Marche contre la violence faite aux femmes à Ottawa

Des centaines de personnes se sont regroupées au centre-ville d’Ottawa, samedi, pour manifester contre la violence faite aux femmes.

La Marche des femmes d’Ottawa était organisée pour une troisième année consécutive. Il s’agissait à l’origine d’une démonstration de solidarité avec une manifestation tenue à Washington, après l’élection du président américain, Donald Trump. 

Des milliers de femmes avaient alors dénoncé l’élection de cet homme, malgré qu’il ait ouvertement tenu des propos sexistes et que des enregistrements où on l’entend se vanter d’avoir commis des attouchements sur de nombreuses femmes ont été rendus publics. Le tout, durant la campagne électorale.

Ce n’est pas qu’à Ottawa où un rassemblement est organisé à cette période de l’année, depuis l’élection de M. Trump. Des manifestations ont lieu dans plusieurs villes canadiennes, ainsi que dans plusieurs pays ailleurs dans le monde.

Le mot d’ordre pour ce mouvement mondial, en 2019, était de braquer les projecteurs sur le fléau de la violence faite aux femmes. À Ottawa, les organisatrices espèrent également attirer l’attention sur les enjeux locaux en lien avec ce problème de société.

Des centaines de personnes ont bravé le froid, samedi.

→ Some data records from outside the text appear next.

Source: Rummagene, which extracts columns of genes from supplementary tables. Genes are given as human symbols even where the study used another organism, and not in the table's order.

Genes (8): AGAP3 FBXO46 KIR3DS1 KLHL9 LILRA1 NTN3 RBMY1E SBK2
Column: nihpp-2023.06.05.543335v1.pdf-0-Gene

Paper: PMC10274615
Paper: PMC3981744
Gene lists read by software from the paper's tables and supplementary files (Rummagene). Names were converted to human gene symbols, whatever the organism studied; row order is not kept.

Column: v1.xml-TABLE_1-Gene_name; v1.xml-TABLE_2-Gene_name
Genes (6): ADGRF3 ADORA1 MEP1B MUC13 OXTR SCTR
Paper: PMC7533534
Source: Rummagene, which extracts columns of genes from supplementary tables. Genes are given as human symbols even where the study used another organism, and not in the table's order.

Column: fmed-07-00499.nxml--Gene_symbol
Caption: they were only identified in either the glomerular cells or the proximal tubular cells (**Table 1**)  Proteins enriched in glomerular and proximal tubular cells identified by nscProteomicsNDUFS5SLC29A1GNG2MYO1DGNG11FAM114A1LGALS3BPPYGLNEBLRHOGRBM3RCSD1SYNPO2C1SSLC2A1C8BLSP1TMEM150CLAMA5ELANEHLA-ACACNA2D1COL4A5CD109GMFGSMCO3DESMISP3SLC5A8SLC17A3UGT2A1
Genes (31): C1S, C8B, CACNA2D1, CD109, COL4A5, DES, ELANE, FAM114A1, GMFG, GNG11, GNG2, HLA-A, LAMA5, LGALS3BP, LSP1, MISP3, MYO1D, NDUFS5, NEBL, PYGL, RBM3, RCSD1, RHOG, SLC17A3, SLC29A1, SLC2A1, SLC5A8, SMCO3, SYNPO2, TMEM150C, UGT2A1
Paper: PMC11035881
Gene lists read by software from the paper's tables and supplementary files (Rummagene). Names were converted to human gene symbols, whatever the organism studied; row order is not kept.

Column: DataSheet_1.pdf-3-KIF7
Genes (5): LZTR1, MAP2K1, MRAS, NF1, PTPN11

«Cette année, on se concentre sur la violence sexiste et sur le fait que tous les six jours, une femme est tuée par son compagnon au Canada, explique une des organisatrices de la marche à Ottawa, Catherine Butler. Dans notre pays, les femmes autochtones sont quatre fois plus susceptibles d’être victimes de violence. Les femmes plus pauvres, celles vivant avec un handicap ou encore, les femmes issues de communautés ethniques sont toutes surreprésentées parmi les victimes de violence.»

«Les refuges pour femmes victimes de violence sont pleins à Ottawa, depuis longtemps, et on n’en parle pas», souligne une autre coorganisatrice, Amanda Carver.

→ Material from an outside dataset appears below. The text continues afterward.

Column: 41380_2022_1621_MOESM2_ESM.xlsx-S1-gene_sets-Oligodendrocytes
Caption: All **1**  Supplementary tables
Genes (1591): PCBP4, RTKN2, CA14, FRMD5, COL11A2, DRAM2, CSAD, CCT6B, SHROOM3, H2AJ, PLA2G3, KLHL4, TPD52, ERBB3, MATN4, PLAUR, HIKESHI, POLG2, FBXO8, USP16, NDUFAF8, PAK5, ETV1, RNF122, BFSP1, TRAPPC10, GNG11, GNG12, ZBTB7B, KCNA6, IARS1, SHCBP1L, TFDP2, CARHSP1, PRKD3, MYO1E, FBXL8, TMPRSS11D, KDSR, TMC6, TKT, DMRTA1, RPS6KA5, JOSD2, SOCS6, PARL, LCP1, PDE4B, FAR1, FPGT, DBI, ANKRD28, FAABTP, ARHGEF10, SH3D19, RASSF10, SH3TC2, PRUNE1, SLC9A9, PPP1R16B, TRAF6, ITGB3, RHOB, SLC22A23, BTBD8, PYCR2, LRRC8B, SELENOP, KYAT3, ECH1, PRICKLE1, MAGT1, HEBP1, TUBD1, NMRAL1, ERF, SELENOM, RAB33A, CYB5A, KCTD3, TBCCD1, PAQR6, FNTB, KLHL27, SLC38A2, COL27A1, DUSP15, ATRN, SERINC5, SMCO3, LEFTY1, IL1RAP, PRKDC, JPH1, REEP5, TPMT, ADAMTS20, CHADL, IGSF8, OMG, PTPDC1, ARHGEF1, TMEM205, SNX30, DNAJB12, FAM234A, C19orf25, HCCS, NACC2, MICALL1, KCNRG, PELI1, KCTD11, C11orf65, NBAS, LRP10, AFAP1L1, MTMR2, SULF2, CACNG7, RAB44, DIP2A, ABCA6, SPSB1, MROH2B, CERS2, ZFYVE1, HMOX2, ST6GALNAC3, MAL, ADD1, KLF13, ESRP1, ZBTB1, TOB1, ARHGEF2, FGF22, METRN, FZD8, LY6G6F, NCAM2, BTD, DIABLO, DLG1, SAMD4B, WFIKKN1, MYH14, ARPC1A, ROCK1, BTC, MCM9, BMP2, TRIM36, PTGDS, ENPP2, MAP7D1, RALGPS1, RNASEH2B, NDRG1, CCDC62, PSTPIP2, SETDB2, PIGY, LRRN1, UNC50, CTSA, GGT1, SLC25A45, FKBP9, SEPTIN8, GPR137B, SLC25A38, SEPTIN1, SNAPIN, CA2, NECTIN1, PLEKHH1, PMEL, ATG4A, RCBTB1, C1orf116, HADHA, COL9A3, TM7SF3, SH3KBP1, CASQ1, MTA3, PRKCQ, AAMP, CELA1, SPOUT1, SRPK3, TLE6, SLC68A1, IDI1, LPAR1, CLIC4, WDR20, FGFRL1, ABLIM2, SFT2D2, TSPAN9, ZNF524, HR, SORT1, RTN4, FGFR2, TMEM123, TMEM120B, TRIM59, GPR155, NPAT, MAP6D1, TLL2, CTNNA3, DSTYK, ERP27, ZNF280C, SLC66A3, DGKA, RDH11, RAB4A, LAMA2, GAREM1, CYB5R2, SPTLC2, NAPEPLD, SAMD8, ITGAX, SLC25A13, ASPA, OR1I1, PRRG1, TGFA, SEZ6L2, MICAL3, TMEM9B, SCCPDH, IL33, GK5, C11orf96, ATP11A, MACROD1, APOOL, OSTF1, DAAM1, P2RX4, RRAS2, CNP, H4C8, KIF13B, TMEM59, ANO4, UBXN8, YIF1A, SYT11, GDPD3, MBNL2, GALNT6, ITIH3, IFFO1, NKD1, ARHGEF37, SEMA4D, BACE1, ABCD4, KIF13A, TMEFF2, SRCIN1, RAB29, SYNM, SEC11C, R3HCC1L, CLN8, FERMT2, TMEM63A, LIMS2, WRAP53, SLC25A27, TBC1D22B, HOXB9, RHOC, CTNNA1, ANKRD40, PTN, GJB1, TSACC, RASAL1, PLEKHA1, ATP1B3, SNX29, SLC16A3, GPT, ARHGAP23, TRNT1, DHX37, TMEM14C, BCL2L12, FAM53B, ITGB3BP, WDSUB1, GAS7, RASL12, FAT1, ATPSCKMT, TTLL5, SEPTIN10, CDC42EP2, RINL, ANKRD44, S100B, ABCB10, SIRT2, CCNYL1, FUBP3, INTS7, GSTM3, RAP2A, IPO13, ABHD3, ABCD3, FOXJ1, CSTB, CASR, HIPK2, ALOX5, TNS3, KCTD21, PHLDA3, C8orf58, CDH10, URM1, ZYX, ABHD17B, IRAK4, MIA2, RUVBL2, HHIP, OTUD6A, CAPN12, LDB3, KMT5C, CLN3, SYMPK, LRP4, EFCAB14, DAPK3, ARAP1, ANKRD23, OLIG2, ANLN, NCOA3, CIB1, MFSD8, GNB4, RBL2, TUBB4A, TRAF2, PABIR2, MINK1, BRDT, CTSK, PIM3, EFCAB3, PLLP, HDAC5, HES3, KCNK13, ENPP6, SI, PDE6D, ZDHHC14, GPR37, KCTD13, TTYH1, NFATC3, PMP22, NHLRC2, CD81, PLP1, CRYBG3, EXOSC5, GAB1, TULP4, LBR, MTM1, ZDHHC9, KIF1B, ACSL1, NPSR1, SLC2A1, RNF141, CPOX, EMC7, AHRR, SLC12A9, GARRE1, KDM4D, MOSPD2, BMP1, OSBPL7, SLC39A1, DNAJC24, MVD, CD82, SOX8, SLCO3A1, PCYT2, PLEKHN1, CNTN2, MTF1, KCNA10, ACSS2, PRKCZ, ADO, EPB41L2, FRMD4A, DPY19L4, TSC22D4, TECPR2, HACL2, HOXD8, TJP2, TAPT1, NTHL1, PTGR2, PLPP2, HSD17B10, SEPTIN4, CYTH1, TMOD1, HCN2, NEO1, SPMAP1, MIGA2, ASAP3, SLC25A10, APH1A, CERCAM, SEC14L5, TBC1D5, GJC2, BICC1, BEX3, STAT3, OPN4, ARHGEF19, RFXANK, FAM228B, TCIRG1, HEG1, HOXA4, RAB33B, BRICD5, ZFYVE26, INTS6L, APBA3, JAM3, NFE2L3, SGSH, RTKN, PACS2, SHISA8, FTH1, FNBP1, ERMN, PADI2, ST3GAL4, STXBP6, SEMA3D, USP25, RNPEPL1, CCDC89, NUDT6, ACAA1, FANCF, ZNF281, DNAJB2, CDR2L, PI4K2B, TARS3, PIGM, TRAPPC6A, WDFY2, ANKH, ITGB7, LRRC1, CTNNAL1, MCAM, NINJ1, ZNF595, TMTC2, OLFML1, SLC34A3, DDRGK1, SLC35B2, UST, ABCB8, RNLS, CYP4F3, MAZ, MYL11, PKD2L1, ACSL3, HSPA2, PROB1, PRR30, GATM, SPNS2, S100A16, CCP110, BMP4, ILK, TOB2, GSN, ELOVL5, PCYT1A, EMC3, NPB, GSTK1, BMF, LZTS2, MSMO1, LUZP2, TMLHE, ADAMTS4, CNKSR3, MIF4GD, SELENON, CYP2J2, STX2, CILK1, SLC6A8, G2E3, TBC1D14, TJP1, NIPA1, BPNT1, DNAH10, IFT43, POFUT3, PAQR8, GPN2, UBL7, CARMIL1, SP7, ABHD4, SACK1D, UBE2D1, PACSIN3, PHGDH, TMBIM4, VLDLR, UNC5B, H4C12, DNAI2, VANGL1, SELENOI, PCGF1, ECI1, EDIL3, LAMP2, BTBD16, MARCHF8, SGCB, NKAIN2, DGAT2, FRYL, ZFPM1, PEDS1, AGA, TPST1, PAQR4, DUSP10, WIPI1, GAB3, TMEM151A, EPB41L3, TM7SF2, PHLDB1, ARSK, WNK1, CST8, PKNOX1, FAM13C, SH3GL3, MVP, ACOT2, LAD1, RNF130, KAZN, ANAPC11, COASY, CAT, CSN3, PROM1, THBS3, PIGN, FDXACB1, LIMD1, TMEM125, ELOVL6, ARHGDIA, STARD3, ATP6V0A2, CTDSP2, ST6GAL1, SCAMP2, TMEM117, RNF43, IL23A, AGO3, SLC10A7, AIF1L, ELF1, SLC35F6, AP2A1, CYP3A7, TOMM6, SYTL2, NCMAP, ATG4C, ANXA5, AGMO, GPRC5B, SCP2, FADD, SELENOW, ASPDH, GAMT, PSAT1, KCNK5, APLP1, CCDC27, NATD1, CLGN, DENND5A, CD63, ERCC6L2, SLC4A2, MACIR, DERL2, SLC48A1, TMEM243, ATP8B1, SYS1, STX6, ADGRG3, FIGN, TPPP, CYP27A1, TP53BP2, SMIM15, STRN, CPT2, C2orf69, TMEM134, POLR3E, ADI1, ADH5, GLOD4, GP2, NAB1, TBCD, H3C3, LGMN, GRB14, KAT2B, HACD2, SGCE, TNFAIP6, GRK3, CDK19, RNF7, CYP51A1, HSF5, MSRB1, HPS5, POP4, PCDH9, SS18, APBB2, PLOD3, HMGCL, RASA3, SLC6A9, TMEM168, RICTOR, DIP2B, ZNF169, ARRDC3, SNX9, CDC42SE1, SIK3, IL18, H2BC15, TSPAN15, FBXO7, GIPC1, USP30, SHROOM2, PRDX1, WIPF1, HACL1, IFT25, BET1, NFKB2, CLDN11, GSTM2, BIRC2, SLC33A2, MYO9B, RALGDS, PHC2, DCT, EGR2, NSDHL, ELK4, BKGD, WLS, MOG, SLAIN1, NEU4, DDIT4, PCSK6, SLC15A4, SYDE2, OGG1, TMEM39A, PDK2, FEZ1, BCAP31, MID1IP1, SYF2, PLEKHG1, ADIPOR1, CD9, GLMP, SIL1, EAF2, FA2H, PROX1, DBT, SGK2, TRADD, ME1, SQLE, SFT2D1, GKAP1, C21orf91, AP3M1, QDPR, TPPP3, ERRFI1, CEP97, DERA, DOCK1, BCAS1, PLS1, NUDT4, ARC, SEPTIN7, FOXN2, ZNF395, TFPT, SSH3, NDE1, KIAA0319L, LIPE, DUSP16, SH3GLB1, SKAP2, PIK3C2B, PARD3, PLXNB3, DACT3, TWF1, KANK1, GPM6B, HEPACAM, KCNA1, FAH, NAXD, ZNF365, DAAM2, RMDN2, PIP4K2A, PNPLA2, TXNDC12, ZNF488, MGLL, DHCR24, RRAS, MMGT1, TMEM229A, GIPR, CADM4, PHACTR4, ERBIN, PECR, TMEM98, DOCK9, GSS, ELOVL7, CARMIL3, C4orf46, CTPS1, RHOA, DEPDC7, S100A1, KIF6, METAP1D, MTUS1, MTCL2, BCAR1, ITGB4, ANKUB1, SLC26A11, CD59, GNA12, LAMP1, RHBDD1, INPPL1, KMT5A, HAUS2, TMEM144, STEAP1, HACD1, CFL1, AAMDC, INSIG1, CHST3, H2BC13, MDM2, CLMN, GJC3, SMURF1, WASF2, TMEFF1, CCDC169-SOHLH2, TNFRSF13C, GRK2, TEX261, FAM107B, SGMS2, ERMP1, SLC12A4, TSSC4, SLK, MOGAT1, DOCK10, HSD17B7, USP54, CA13, LDLR, HSD17B12, SMTNL2, RNF144A, PSPH, PPARD, ATL3, SLC12A2, SNAP23, IL17RB, PYM1, RBPJL, MAPK3, NPC2, SLC25A35, TMEM40, CHD1L, SERTAD3, AGPAT3, P3H4, RPS6KA1, ACAP2, FGF1, ABL1, PHC1, LPCAT3, DOCK5, SOX10, RALY, ADIPOR2, SEMA6D, EFNA1, MAP4K5, BACE2, NKX6-2, CHDH, KNDC1, ANKIB1, SLC31A2, PLK3, TMCC2, MPP2, PRIMA1, LMF2, DHCR7, EFHD1, GAREM2, S100A6, VWA5A, ALDH9A1, ZEB2, LDAH, SNX15, H1-0, MAST3, RELA, LDAF1, ABCA2, ZCWPW1, PAPSS1, GBA1, FDPS, BHMT2, UGT8, LRIG3, IGSF11, HINT3, SRD5A3, HADH, PEA15, TST, EMILIN2, PDGFC, FMNL2, HLA-DQB1, PIGC, ZNF536, MYH6, TF, TMBIM1, POC1A, TIRAP, MARS2, LMBRD1, NF1, FAN1, TSPAN14, CPD, CPM, SELENOH, WNT3, DHRS4, RAPGEF3, TMEM179B, TEPSIN, CYP20A1, TLCD3A, PCOLCE2, PTK2, PLD1, PHLDA1, PIK3C2A, CDK18, PRR18, BPGM, MYO6, TMEM97, ZDHHC12, NRAS, TFEB, GIMAP7, IL17RA, NHERF2, H2BC12, FRMD8, CLRN1, PLA2G4A, TMPRSS5, TMED5, PEX2, HSD17B4, SIAH2, KMT5B, H1-2, ADAMTSL1, RIBC1, GRHPR, GPR108, FGD3, APLN, H4C16, TTLL7, SLC29A3, SEMA6A, CMTM5, LEPROT, PTGR3, BARX2, RAB10, FBN2, XRCC6, FRMD4B, PHLPP1, LIPA, FHL3, B3GNT9, TXNDC16, CATSPER2, MKS1, ARL2, SLC71A2, OSBPL1A, FECH, INSC, TLN1, RUBCN, SLC22A5, PRIM2, TOM1, SELENOO, ATP8A1, HOXD1, CDKN2C, MXD1, C1orf198, ELL2, RASGEF1B, S100A13, CREB3L2, MAP7, P4HB, AP5Z1, GALNT12, SNX18, RRP36, ST18, ADPRHL1, NUDT1, SPEF2, GYG1, LAP3, RHOBTB3, CDYL, OR4A16, ITPK1, ITCH, CWC15, SNX33, PTER, TJAP1, H4C9, UBE2G1, SLC25A15, RAB31, SBDS, RMND1, ECHDC1, REEP3, PARP4, EBP, HSD17B11, PDCD6IP, SSR3, GAL3ST1, CSRNP1, MTBP, LRRC28, ZNF276, ALDH3B1, KRT28, C1orf210, STK39, MBOAT1, GLUL, OLIG1, CARNS1, TTC12, NCOR2, AGPS, RNF135, LITAF, VPS37A, PDK4, GALC, H4C4, SLC44A1, FAM89A, GOLGA7, DCLRE1B, ANKS1B, RIMS2, SCRG1, ADSS1, EDEM2, ITPR2, ANGPT4, LGI3, PRR5L, NAGPA, CAPN5, PHYHIPL, SPTLC1, ST7L, HOMER3, CCL22, PLIN3, SORBS3, SLC45A3, ZFP14, TSLIG3A, EPN2, ACO1, PXMP4, EPHB1, KNL1, PLEKHG3, NKX2-8, TBC1D10B, RFTN1, PIK3R3, PMP2, NT5E, MAP4K4, GGCT, GALNT4, ASRGL1, COMMD10, FYN, PHOSPHO1, SVIP, PLAT, ACY3, CDH19, LMTK1, WSCD1, KDM6A, SLC16A1, CTDSP1, CORO2B, PPOX, STMN4, MTMR10, TMEM260, PIGQ, TALDO1, PRPS2, ENPP3, PEX5L, AGPAT4, COL20A1, TMEM268, STAT1, EIF2AK3, PKD2L2, TRIM68, UBL3, RFTN2, BMP2K, GLTP, PRXL2C, DESI1, TMA16, SYPL1, RAB7A, LHFPL2, LRAT, MPV17L2, PIAS4, ZHX2, TMEM33, CTR9, SEMA5A, ETV6, STARD13, KRCC1, SCRIB, ATOSA, PLEKHB1, SLC13A3, SLC71A1, ZNF579, XRCC3, CFL2, MVK, ARHGEF28, TRIM13, ASL, SELENOS, SLC20A2, PIGA, PON2, RASGRP3, ENTPD5, LLGL1, TSC22D3, HMGCR, CLDN14, SPATA13, MCEE, SCD, ALDH3A2, PPP2R5A, PDLIM2, GRAMD2B, PPP1R15B, SREBF1, CTSO, MAPK8IP1, NUDT13, FADS6, GINS4, ADAM9, CDC42EP1, PLCL1, MAD1L1, TCP11L2, EXOC6B, ITGAV, KCNJ10, OPALIN, NXF3, SCAMP4, FBXL5, LPAR6, MBP, PMVK, HEATR5A, SNX5, MON2, INF2, TMCC3, DENND11, HEATR3, SALL1, EFNB3, PUS7, RIDA, CDK5RAP2, ACADL, PDE8A, NINJ2, TYRO3, B3GALT5, NUDT7, STX4, H3C8, ARAP2, ADAM17, VKORC1, DPY19L1, FOXO4, HID1, KCTD4, MIGA1, APOD, DIXDC1, TMEM41B, NECAP2, NKX2-2, KIAA0930, TAF13, MPST, NFE2L2, PNO1, TTYH2, EDEM1, COL6A2, NR1H2, TBC1D15, HAUS5, ARL13B, BAZ2B, PPP1R14A, SELENOK, FZD5, RHPN2, WDR91, ASPSCR1, NXT2, CMC4, JAKMIP3, NAT1, ACY1, STIMATE-MUSTN1, MAG, HS3ST1, SPATA2, LIMA1, CDC37L1, STXBP3, SC5D, CORO1B, TMEM163, GPR62, RGS3, LMF1, BLZF1, ORMDL2, DQX1, MMD2, ABTB2, BFSP2, TOR1AIP2, SHROOM1, ZCCHC24, REXO2, GPD1, NCKAP5, PLAAT3, GCA, PGCKA1, PLOD1, PLEKHA2, YBX3, PALS1, VAMP3, PICALM, LAPTM4B, DMPK, SMIM3, SBF1, SASS6, KLK6, GABRR2, PPFIBP2, TPP1, COL9A1, ZDHHC20, CLMB, USP31, LSS, RFFL, PPP2R3A, RHOU, PAK2, SGK1, TMBIM6, DAZAP2, PEX11G, MPZL1, SREBF2, DBNDD2, UTP14C, RAB7B, SERPIND1, LCORL, EML1, FNTA, CSF1, KCNJ2, ITGAD, AACS, TMEM278, EML2, SMOX, ILDR1, BRMS1, NXPE4, LPCAT2, SECISBP2L, WFIKKN2, CCS, ADAM19, CATSPER4, TSPAN2, LDLRAP1, NUDT8, SCARB2, CLN5, XAF1, RNF225, RASSF2, RNASEH1, ARRDC2, RASSF8, MPC1, DUSP7, HOXB8, PARVB, ALDH6A1, CHN2, HMGCS1, TMT1A, GCAT, OMP, SGPP1, CDH20, FBXO32, TMC7, PC, YPEL2, HAPLN2, CYP39A1, IPPK, SYTL5, TPRN, EPCAM, DNAAF9, ADAMTSL4, NEDD1, SERPINB1, LPAR3, COBLL1, GANC, RDH12, SELENOT, ABCG1, RELL1, RAP1A, DHRS7, ELOVL1, SH3GL1, TNNI1, MEGF10, PTP4A1, LDLRAD3, ATP10B, PMM2, CSNK2B, ACACA, SLC26A2, ARSG, FASN, ABHD5, RNF13, NPC1, MGME1, H2BC14, MITF, PKMYT1, CTSV, CCDC191, BIN1, C8orf48, EHD1, FAM222A, SPTSSA, CCDC13, ENPP4, ANKRD13A, EYA2, PLXDC2, RHOG, TMEM141, GPSM2, FAM117A, RAB37, EEIG1, TMEM81, MYRF, TMEM62, SELENOF, ATXN1L, KIF19, CTRB2, CC2D1B, NOD1, GCLM, ERICH6, MAN1A1, PIGZ, PPDPF, CYB5D2, FBXO36, EHHADH, RFT1, ATP6V0E1, SPECC1, ACAD11, PDK3, MYO1D, VMP1, CLDN19, IL12RB1, FKBP15, OTUD7B, DCPS, TMEM38B, KBTBD3, MRPL58, NDOR1, LIMCH1, RND2, GPR17, ZFYVE21, PIK3IP1, PRSS53, OSER1, FSCN1, GALNT7, MAP1A, THAP2, COLEC11, MAP3K11, NUDT16, DNM2, HBP1, SRD5A1, CCDC134, MATN1, MOBP, NFIC, VPS37C, NIPAL4, GNG8, ASAH2, LY6G6D, CRYAB, DEPDC1B, PAK4, DUSP19, B3GALT4, GCFC2, REST, CACNA2D4, CHPT1, CEP72, RDX, FANCC, RLIG1, BICD2, NKAIN1, PLEKHF1, NPEPL1, CSRP1, INTS4, HOXA7, ELAVL3, CREB5, MOB3B, EVI2A, DNAAF5, JUP, DEGS1, PPP1R21, QKI, RBKS, ITGB1, GSTO2, GGH, HERPUD2, AK3, TAF9B, SLC35A5, H4C14, USP6NL, TMED7, SMIM1, ADAMTS2, CHMP1B, BCHE, SLC5A11, TESK2, KLHL5, ENOPH1, MAVS, SHISA4, SSPN, NFASC, FHDC1, SMAD7, PDGFA, PREX1, PIEZO2, DDR1, C6orf120, SYNJ2, S1PR5, HHATL, SLPI, HS1BP3, CARD19, AIG1, CPEB2, LARP6, TAS2R40, ARFIP1, RPH3AL, SLC43A2, C10orf90, ASXL2, DAPK2, SYNGR2, UCKL1, CASKIN2, SPPL2B, HIP1R, ANKRD39, ITGB8, ARPC1B, RAVER1, RHBDL2, GNPTAB, PSKH1, CD3D, RAD23A, ENDOD1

De son côté, la ministre fédérale des Femmes et de l’Égalité des genres, Maryam Monsef, s’y est rendue pour signifier son appui à la lutte pour les droits des femmes.

«Il y a eu beaucoup de progrès au fil des années, mais nous ne sommes pas encore là où nous devrions être, souligne Mme Monsef. Une journée comme celle-là nous permet de nous rappeler que nous ne sommes pas seules et de nous rassembler afin de mieux continuer notre travail pour éliminer les iniquités entre les genres.»

Avancer

«Pour moi, ce n’est pas un rassemblement aujourd’hui. C’est vraiment une marche. Parce qu’une marche, c’est du mouvement vers l’avant», souligne Mme Carver, l’une des organisatrices.

Cette dernière est psychothérapeute de profession et croit que ce type d’événement contribue à faire évoluer certaines mentalités qui contribuent aux grands nombres incidents de violences conjugales.

«Je trouve qu’on ne laisse pas le droit aux hommes d’exprimer leurs émotions. La seule émotion qu’ils expriment, c’est la colère. À force de refouler toutes leurs émotions, parfois, ça finit par s’exprimer en violence, explique Mme Carver. Si on peut donner des outils aux hommes pour parler de leurs émotions, ça va réduire la violence.»

L’objectif de la manifestation était également de venir en aide aux organismes qui viennent quotidiennement en aide aux femmes victimes de violence. Les participants ont marché de la colline parlementaire jusqu’au pavillon Aberdeen, près de la Place TD.

Ces organisations y étaient pour accueillir les marcheurs. On invitait les gens à offrir des dons ou donner leur nom afin de devenir bénévoles, pour aider ces organismes à poursuivre leur mission.